I make those generalizations because the information is general. :)
If there are a ton of short steep climbs go lower.
Luwabra
08-29-2018, 01:21 PM
Here’s the profile steep short climbs
Gummee
08-29-2018, 03:22 PM
Here’s the profile steep short climbs
Ick! Better you than me!
M
Road Fan
08-29-2018, 03:38 PM
40/42 low gear low enough?
Do you already have the 9s RD? Personally, I would just get a clutch RD intended for a large cog 1x setup and skip the Wolftooth compromise.
Something like a SRAM X9 or even a Shimano SLX or XT 11s RD (M700/M800).
Ok, Colonel you are making me feel older than I am, but I do have some wide-range setup issues of my own. What is a clutch rear derailleur?
jtbadge
08-29-2018, 03:41 PM
I agree with above poster, get a 10 speed SRAM MTB clutch RD (ala X9) or Apex/Rival 1 RD and right hand 10 speed road shifter. Skip friction shifting 10 speed.
NHAero
08-29-2018, 04:07 PM
FWIW - I have a Shimano 6600 STI 10 speed shifter operating a Shimano XT RD-M772 rear derailleur (older style Shadow RD, non-clutch) on a Sunrace 11-40 cassette without a special link on my Litespeed Unicoi. It shifts pretty well, though not as well as when I first had it set up with a Dura Ace 10 speed barcon shifter.
David Tollefson
08-29-2018, 04:22 PM
Ok, Colonel you are making me feel older than I am, but I do have some wide-range setup issues of my own. What is a clutch rear derailleur?

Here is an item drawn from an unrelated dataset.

L-threonine degradation II in Nostoc punctiforme
Subsystem of Nostoc-punctiforme (paromita98/RECONSTRUCTION-OF-GENOME-SCALE-METABOLIC-MODEL), a genome-scale metabolic model of Nostoc punctiforme. It holds 3 reactions and 1 gene.

- Acetyl-CoA + Glycine <=> CoA + 2-Amino-acetoacetate in the cytosol. Acetyl-CoA:glycine C-acetyltransferase (EC 2.3.1.29), encoded by NC_010628_1_4489478_4488339.
- Acetyl-CoA + Glycine <=> CoA + L-2-Amino-acetoacetate in the cytosol. Acetyl-CoA:glycine C-acetyltransferase (EC 2.3.1.29), encoded by NC_010628_1_4489478_4488339.
- NAD + L-Threonine => H+ + NADH + L-2-Amino-acetoacetate in the cytosol. L-Threonine:NAD+ oxidoreductase (EC 1.1.1.103), no gene assigned.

The "clutch" RD increases the cage spring to maintain higher chain tension, thus reducing chain slap and helps keep the chain on the single chainring without needing a retention device (dummy FD or the like).
maslow
08-29-2018, 04:29 PM
i have wondered about this myself Colonel - how do you think a clutch RD would work with friction shifters? OK?

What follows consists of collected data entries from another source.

One subsystem of M14_S347.asm1 (Gibbons-Lab/2023_cdiff_venturelli), a genome-scale metabolic model of an organism or community that the file does not name: 4 reactions and 1 gene.
The model file names no subsystems; reactions are grouped by the subsystem or pathway that their identifiers have in BiGG, VMH, KEGG or MetaCyc.

- Betaine aldehyde + H2O + Nicotinamide adenine dinucleotide phosphate -> Glycine betaine + 2 H+ + Nicotinamide adenine dinucleotide phosphate - reduced in the cytosol. Betaine-aldehyde dehydrogenase (EC 1.2.1.8), no gene assigned.
- Creatine cytosol + H2O -> Sarcosine + Urea in the cytosol. Creatinase, encoded by M14_S347_k141_219_15.
- O2 + Sarcosine + 5,6,7,8-Tetrahydrofolate -> Glycine + Hydrogen peroxide + 5,10-Methylenetetrahydrofolate in the cytosol. Sarcosine oxidase  tetrahydrofolate dependent, no gene assigned.
- Putrescine + Pyruvate -> 4-Aminobutanal + L-Alanine in the cytosol. Putrescine Transaminase  pyruvate, no gene assigned.

Subsystem: Alternate Carbon and Nitrogen source, Amines and Polyamines Metabolism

I have two bikes set up with Shimano shadow ‘clutch’ rear mechs along with Shimano Bar end shifters set to friction mode. One is 9 speed (heavy touring) the other set up 10 speed. Both have flawless shifting.
Sent from my iPhone using Tapatalk Pro
HTupolev
08-29-2018, 04:44 PM
What is a clutch rear derailleur?
Clutch rear derailleurs have a clutched friction plate on their tension spring.
The tension cage works more or less normally when it's rotating backwards to wrap chain (i.e. after the drivetrain has shifted onto a smaller cog), but there's friction acting against the tension cage when it's swinging forward to release chain (i.e. when the drivetrain shifts onto a bigger cog).
Because of the friction, very little chain get released when the bike hits bumps, so the chain doesn't bounce (and slap against the chainstay, and risk derailing) when riding on rough surfaces.